# EXERCISE BRIEF:
Reproduce each record exactly, leaving out no line.

Stored records
○ ○ ○ ○

Paper: PMC3126818
Gene lists read by software from the paper's tables and supplementary files (Rummagene). Names were converted to human gene symbols, whatever the organism studied; row order is not kept.

Column: pone.0021553.s008.xlsx-Table_S7-Table_S5_A_list_of_loci_with_lineage-specific_ZNF_domain_composition
Caption: Such mutations were not found in any human and only in three chimpanzee pseudogenes (**Table S5**)  A list of loci with lineage-specific ZNF domain composition. (XLSX)  Click here for additional data file
Genes (8): SALL1 ZBTB41 ZBTB47 ZBTB7B ZNF214 ZNF470 ZNF493 ZNF534

Column: pone.0021553.s008.xlsx-Table_S7-Unnamed_4
Genes (27): BCL6 GZF1 MYNN PATZ1 SALL3 ZBTB11 ZBTB17 ZBTB40 ZBTB41 ZBTB47 ZBTB49 ZBTB7A ZBTB7C ZNF124 ZNF418 ZNF486 ZNF521 ZNF534 ZNF540 ZNF57 ZNF594 ZNF710 ZNF714 ZNF74 ZNF778 ZNF792 ZNF91

Column: pone.0021553.s008.xlsx-Table_S7-Unnamed_5
Genes (66): GLI4 MZF1 PEG3 ZBTB21 ZBTB45 ZFP2 ZFP30 ZIK1 ZNF121 ZNF132 ZNF141 ZNF154 ZNF16 ZNF17 ZNF174 ZNF184 ZNF195 ZNF250 ZNF256 ZNF26 ZNF263 ZNF275 ZNF334 ZNF343 ZNF35 ZNF383 ZNF391 ZNF397 ZNF436 ZNF445 ZNF480 ZNF483 ZNF501 ZNF525 ZNF528 ZNF530 ZNF544 ZNF547 ZNF563 ZNF578 ZNF595 ZNF599 ZNF605 ZNF639 ZNF676 ZNF681 ZNF684 ZNF688 ZNF7 ZNF700 ZNF71 ZNF721 ZNF726 ZNF75A ZNF77 ZNF780B ZNF782 ZNF79 ZNF791 ZNF81 ZNF845 ZNF850 ZNF878 ZNF879 ZNF91 ZSCAN12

○ ○ ○ ○

# RESPONSE AREA:
Paper: PMC3126818
Gene lists read by software from the paper's tables and supplementary files (Rummagene). Names were converted to human gene symbols, whatever the organism studied; row order is not kept.

Column: pone.0021553.s008.xlsx-Table_S7-Table_S5_A_list_of_loci_with_lineage-specific_ZNF_domain_composition
Caption: Such mutations were not found in any human and only in three chimpanzee pseudogenes (**Table S5**)  A list of loci with lineage-specific ZNF domain composition. (XLSX)  Click here for additional data file
Genes (8): SALL1 ZBTB41 ZBTB47 ZBTB7B ZNF214 ZNF470 ZNF493 ZNF534

Column: pone.0021553.s008.xlsx-Table_S7-Unnamed_4
Genes (27): BCL6 GZF1 MYNN PATZ1 SALL3 ZBTB11 ZBTB17 ZBTB40 ZBTB41 ZBTB47 ZBTB49 ZBTB7A ZBTB7C ZNF124 ZNF418 ZNF486 ZNF521 ZNF534 ZNF540 ZNF57 ZNF594 ZNF710 ZNF714 ZNF74 ZNF778 ZNF792 ZNF91

Column: pone.0021553.s008.xlsx-Table_S7-Unnamed_5
Genes (66): GLI4 MZF1 PEG3 ZBTB21 ZBTB45 ZFP2 ZFP30 ZIK1 ZNF121 ZNF132 ZNF141 ZNF154 ZNF16 ZNF17 ZNF174 ZNF184 ZNF195 ZNF250 ZNF256 ZNF26 ZNF263 ZNF275 ZNF334 ZNF343 ZNF35 ZNF383 ZNF391 ZNF397 ZNF436 ZNF445 ZNF480 ZNF483 ZNF501 ZNF525 ZNF528 ZNF530 ZNF544 ZNF547 ZNF563 ZNF578 ZNF595 ZNF599 ZNF605 ZNF639 ZNF676 ZNF681 ZNF684 ZNF688 ZNF7 ZNF700 ZNF71 ZNF721 ZNF726 ZNF75A ZNF77 ZNF780B ZNF782 ZNF79 ZNF791 ZNF81 ZNF845 ZNF850 ZNF878 ZNF879 ZNF91 ZSCAN12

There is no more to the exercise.